* **Your instructions**: For the records below, print the lines from the line with "protein kinase (STN)" through the line with "LOC123143472, LOC123182372, LOC123182890" exactly as written; include both end lines and exclude the rest.

(Records contained in a dataset)
- - -
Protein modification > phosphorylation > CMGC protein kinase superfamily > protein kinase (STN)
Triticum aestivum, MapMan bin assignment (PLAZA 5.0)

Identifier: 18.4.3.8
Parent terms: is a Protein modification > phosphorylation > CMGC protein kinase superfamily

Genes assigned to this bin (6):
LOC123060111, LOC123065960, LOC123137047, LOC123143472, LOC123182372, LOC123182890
- - -
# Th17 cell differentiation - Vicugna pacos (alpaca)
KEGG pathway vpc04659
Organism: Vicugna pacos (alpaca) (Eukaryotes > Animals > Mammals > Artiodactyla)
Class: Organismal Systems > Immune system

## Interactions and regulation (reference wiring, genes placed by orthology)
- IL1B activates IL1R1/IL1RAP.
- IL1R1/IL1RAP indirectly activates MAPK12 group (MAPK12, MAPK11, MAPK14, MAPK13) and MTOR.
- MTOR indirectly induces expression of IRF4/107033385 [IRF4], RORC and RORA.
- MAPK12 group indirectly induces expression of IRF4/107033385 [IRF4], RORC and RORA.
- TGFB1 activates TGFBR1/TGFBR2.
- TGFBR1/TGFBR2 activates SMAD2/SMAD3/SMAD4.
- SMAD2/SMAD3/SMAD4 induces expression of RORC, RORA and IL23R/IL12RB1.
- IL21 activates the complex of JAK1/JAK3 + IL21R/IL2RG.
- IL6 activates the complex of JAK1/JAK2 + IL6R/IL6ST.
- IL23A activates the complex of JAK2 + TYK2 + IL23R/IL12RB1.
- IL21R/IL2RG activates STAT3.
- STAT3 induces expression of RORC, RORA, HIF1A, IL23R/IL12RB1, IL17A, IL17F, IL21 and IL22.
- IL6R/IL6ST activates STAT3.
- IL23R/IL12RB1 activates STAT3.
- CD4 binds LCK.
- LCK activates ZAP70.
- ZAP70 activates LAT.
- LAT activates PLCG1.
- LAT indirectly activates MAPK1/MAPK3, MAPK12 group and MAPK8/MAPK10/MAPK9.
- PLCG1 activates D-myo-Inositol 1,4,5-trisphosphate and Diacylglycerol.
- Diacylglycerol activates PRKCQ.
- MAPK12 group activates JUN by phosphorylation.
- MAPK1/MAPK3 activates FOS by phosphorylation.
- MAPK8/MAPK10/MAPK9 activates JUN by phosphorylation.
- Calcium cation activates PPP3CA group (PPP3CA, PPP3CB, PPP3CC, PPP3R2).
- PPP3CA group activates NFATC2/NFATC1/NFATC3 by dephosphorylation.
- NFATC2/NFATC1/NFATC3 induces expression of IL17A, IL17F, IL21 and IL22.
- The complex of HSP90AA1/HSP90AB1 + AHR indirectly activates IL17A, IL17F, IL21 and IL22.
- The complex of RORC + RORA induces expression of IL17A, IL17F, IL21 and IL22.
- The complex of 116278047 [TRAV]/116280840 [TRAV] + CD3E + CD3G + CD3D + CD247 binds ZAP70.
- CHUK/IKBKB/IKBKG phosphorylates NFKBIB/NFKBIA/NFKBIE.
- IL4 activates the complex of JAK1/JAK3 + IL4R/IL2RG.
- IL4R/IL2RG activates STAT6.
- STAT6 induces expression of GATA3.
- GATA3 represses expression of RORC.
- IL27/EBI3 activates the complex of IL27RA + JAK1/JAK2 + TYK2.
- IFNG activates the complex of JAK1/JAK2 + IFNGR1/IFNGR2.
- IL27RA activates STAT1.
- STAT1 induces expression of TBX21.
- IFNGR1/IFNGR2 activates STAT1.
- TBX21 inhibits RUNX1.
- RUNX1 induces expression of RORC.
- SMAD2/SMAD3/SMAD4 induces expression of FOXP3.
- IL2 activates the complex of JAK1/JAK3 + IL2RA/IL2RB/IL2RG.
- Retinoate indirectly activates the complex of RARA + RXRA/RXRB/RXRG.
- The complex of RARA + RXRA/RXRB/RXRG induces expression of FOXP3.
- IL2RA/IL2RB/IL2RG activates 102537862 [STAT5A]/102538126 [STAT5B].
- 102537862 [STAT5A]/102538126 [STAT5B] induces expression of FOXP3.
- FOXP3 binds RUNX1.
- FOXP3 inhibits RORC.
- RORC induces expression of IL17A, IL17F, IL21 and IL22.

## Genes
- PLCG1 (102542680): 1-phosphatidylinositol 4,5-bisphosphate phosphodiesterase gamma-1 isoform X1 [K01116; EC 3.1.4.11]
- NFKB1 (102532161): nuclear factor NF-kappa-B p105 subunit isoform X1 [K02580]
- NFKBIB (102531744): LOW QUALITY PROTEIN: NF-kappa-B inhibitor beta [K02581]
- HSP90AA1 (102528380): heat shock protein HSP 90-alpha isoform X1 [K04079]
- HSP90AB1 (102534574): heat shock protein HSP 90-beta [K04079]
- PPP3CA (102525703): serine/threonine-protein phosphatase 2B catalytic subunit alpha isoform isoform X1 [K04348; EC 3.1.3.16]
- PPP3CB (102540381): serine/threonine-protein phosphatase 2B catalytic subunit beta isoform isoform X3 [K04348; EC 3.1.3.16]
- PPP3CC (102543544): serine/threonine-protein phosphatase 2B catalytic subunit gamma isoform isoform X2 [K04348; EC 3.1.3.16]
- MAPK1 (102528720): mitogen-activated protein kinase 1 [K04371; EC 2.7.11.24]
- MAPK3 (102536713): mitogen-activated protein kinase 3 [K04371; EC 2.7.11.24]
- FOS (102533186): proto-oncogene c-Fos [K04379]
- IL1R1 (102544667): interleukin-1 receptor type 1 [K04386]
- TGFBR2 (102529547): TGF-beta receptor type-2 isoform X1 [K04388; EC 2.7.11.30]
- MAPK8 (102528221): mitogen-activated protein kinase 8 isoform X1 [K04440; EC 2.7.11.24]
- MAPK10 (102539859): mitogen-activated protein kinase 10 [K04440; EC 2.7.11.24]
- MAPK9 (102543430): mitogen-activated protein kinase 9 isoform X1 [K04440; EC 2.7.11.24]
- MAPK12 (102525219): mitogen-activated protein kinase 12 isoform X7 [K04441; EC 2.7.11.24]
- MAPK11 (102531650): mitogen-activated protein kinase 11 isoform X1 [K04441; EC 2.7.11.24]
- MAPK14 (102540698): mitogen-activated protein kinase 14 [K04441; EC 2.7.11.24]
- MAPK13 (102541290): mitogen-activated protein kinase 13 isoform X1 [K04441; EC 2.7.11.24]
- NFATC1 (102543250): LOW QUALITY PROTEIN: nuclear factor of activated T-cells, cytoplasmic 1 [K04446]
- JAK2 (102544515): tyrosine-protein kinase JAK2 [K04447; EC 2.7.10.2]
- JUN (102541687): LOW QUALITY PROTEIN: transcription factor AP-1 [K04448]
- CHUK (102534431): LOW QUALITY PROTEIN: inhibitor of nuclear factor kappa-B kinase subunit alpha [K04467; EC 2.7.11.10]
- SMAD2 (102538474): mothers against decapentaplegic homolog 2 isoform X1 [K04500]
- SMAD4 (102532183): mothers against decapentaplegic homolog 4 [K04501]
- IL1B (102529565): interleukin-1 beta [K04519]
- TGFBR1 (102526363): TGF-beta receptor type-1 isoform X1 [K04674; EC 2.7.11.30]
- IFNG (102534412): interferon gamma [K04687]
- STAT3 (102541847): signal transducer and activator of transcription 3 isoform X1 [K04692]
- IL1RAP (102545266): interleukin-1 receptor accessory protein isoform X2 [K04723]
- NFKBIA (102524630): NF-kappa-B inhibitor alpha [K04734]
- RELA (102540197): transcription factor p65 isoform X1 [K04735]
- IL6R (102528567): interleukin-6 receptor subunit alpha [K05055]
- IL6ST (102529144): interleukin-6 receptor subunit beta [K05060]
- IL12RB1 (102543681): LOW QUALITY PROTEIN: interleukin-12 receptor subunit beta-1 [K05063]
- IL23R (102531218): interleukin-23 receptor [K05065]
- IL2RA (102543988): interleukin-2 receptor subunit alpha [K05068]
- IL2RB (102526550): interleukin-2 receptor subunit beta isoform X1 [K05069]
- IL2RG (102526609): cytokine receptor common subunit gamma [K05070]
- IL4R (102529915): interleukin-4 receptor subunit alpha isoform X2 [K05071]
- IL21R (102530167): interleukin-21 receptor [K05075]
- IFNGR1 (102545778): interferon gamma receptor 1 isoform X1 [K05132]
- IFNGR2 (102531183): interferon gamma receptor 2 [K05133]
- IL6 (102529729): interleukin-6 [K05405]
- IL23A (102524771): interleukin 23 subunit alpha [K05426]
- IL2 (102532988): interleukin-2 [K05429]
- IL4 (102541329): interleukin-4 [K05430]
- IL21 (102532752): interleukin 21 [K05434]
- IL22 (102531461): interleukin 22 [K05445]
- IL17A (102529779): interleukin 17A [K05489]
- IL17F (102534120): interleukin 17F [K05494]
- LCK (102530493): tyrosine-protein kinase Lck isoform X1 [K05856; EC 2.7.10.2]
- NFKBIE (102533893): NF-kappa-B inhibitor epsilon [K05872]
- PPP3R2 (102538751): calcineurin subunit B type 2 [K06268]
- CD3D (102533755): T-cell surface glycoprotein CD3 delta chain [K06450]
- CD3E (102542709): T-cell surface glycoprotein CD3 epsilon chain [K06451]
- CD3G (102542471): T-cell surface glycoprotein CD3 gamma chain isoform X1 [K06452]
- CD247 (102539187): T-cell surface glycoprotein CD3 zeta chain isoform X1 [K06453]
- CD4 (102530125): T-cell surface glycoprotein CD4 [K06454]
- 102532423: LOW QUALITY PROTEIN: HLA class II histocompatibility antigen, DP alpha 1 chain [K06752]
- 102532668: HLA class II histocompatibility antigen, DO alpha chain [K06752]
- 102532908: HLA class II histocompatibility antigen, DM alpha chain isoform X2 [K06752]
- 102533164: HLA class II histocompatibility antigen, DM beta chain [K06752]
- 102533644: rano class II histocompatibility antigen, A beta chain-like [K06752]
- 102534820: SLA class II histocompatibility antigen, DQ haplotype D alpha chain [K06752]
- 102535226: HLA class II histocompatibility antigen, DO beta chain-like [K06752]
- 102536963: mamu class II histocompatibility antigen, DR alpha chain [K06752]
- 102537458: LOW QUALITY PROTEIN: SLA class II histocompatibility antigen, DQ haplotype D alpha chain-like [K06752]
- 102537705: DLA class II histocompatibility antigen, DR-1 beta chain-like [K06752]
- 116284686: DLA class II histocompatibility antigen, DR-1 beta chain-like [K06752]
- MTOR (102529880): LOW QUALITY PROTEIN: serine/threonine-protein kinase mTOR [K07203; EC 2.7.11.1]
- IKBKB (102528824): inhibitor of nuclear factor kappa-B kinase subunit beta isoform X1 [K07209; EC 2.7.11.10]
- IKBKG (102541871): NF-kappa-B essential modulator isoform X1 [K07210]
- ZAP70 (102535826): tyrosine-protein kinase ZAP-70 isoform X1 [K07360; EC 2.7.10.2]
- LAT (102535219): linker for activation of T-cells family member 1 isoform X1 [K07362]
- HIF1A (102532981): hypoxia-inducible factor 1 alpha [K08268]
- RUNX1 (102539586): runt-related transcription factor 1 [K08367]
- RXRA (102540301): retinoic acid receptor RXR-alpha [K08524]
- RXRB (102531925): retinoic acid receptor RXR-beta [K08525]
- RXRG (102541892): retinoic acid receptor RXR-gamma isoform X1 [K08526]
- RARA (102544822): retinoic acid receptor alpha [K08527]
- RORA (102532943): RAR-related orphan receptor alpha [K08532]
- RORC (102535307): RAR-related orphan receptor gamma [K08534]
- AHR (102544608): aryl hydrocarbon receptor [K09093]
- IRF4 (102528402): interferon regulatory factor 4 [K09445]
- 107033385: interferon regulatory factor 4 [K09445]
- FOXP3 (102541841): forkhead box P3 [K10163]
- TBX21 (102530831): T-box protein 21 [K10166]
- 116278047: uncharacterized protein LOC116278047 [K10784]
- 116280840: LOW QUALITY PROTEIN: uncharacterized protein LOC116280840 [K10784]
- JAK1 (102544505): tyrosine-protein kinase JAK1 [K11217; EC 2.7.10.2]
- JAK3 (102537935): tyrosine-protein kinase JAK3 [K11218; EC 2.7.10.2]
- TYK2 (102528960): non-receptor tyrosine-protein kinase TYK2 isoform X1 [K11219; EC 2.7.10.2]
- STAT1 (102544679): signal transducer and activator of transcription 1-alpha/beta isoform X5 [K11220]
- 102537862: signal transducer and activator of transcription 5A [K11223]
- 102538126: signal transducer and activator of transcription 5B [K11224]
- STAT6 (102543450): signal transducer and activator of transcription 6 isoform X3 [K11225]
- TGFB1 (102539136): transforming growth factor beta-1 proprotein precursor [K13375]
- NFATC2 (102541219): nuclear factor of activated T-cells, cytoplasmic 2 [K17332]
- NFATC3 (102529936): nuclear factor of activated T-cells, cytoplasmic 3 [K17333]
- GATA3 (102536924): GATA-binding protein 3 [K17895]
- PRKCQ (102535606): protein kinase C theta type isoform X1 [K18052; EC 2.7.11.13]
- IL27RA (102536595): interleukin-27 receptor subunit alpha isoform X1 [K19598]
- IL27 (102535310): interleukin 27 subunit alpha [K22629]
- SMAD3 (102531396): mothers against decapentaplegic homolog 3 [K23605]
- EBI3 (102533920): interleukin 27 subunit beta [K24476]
- - -
* **Result**:
Protein modification > phosphorylation > CMGC protein kinase superfamily > protein kinase (STN)
Triticum aestivum, MapMan bin assignment (PLAZA 5.0)

Identifier: 18.4.3.8
Parent terms: is a Protein modification > phosphorylation > CMGC protein kinase superfamily

Genes assigned to this bin (6):
LOC123060111, LOC123065960, LOC123137047, LOC123143472, LOC123182372, LOC123182890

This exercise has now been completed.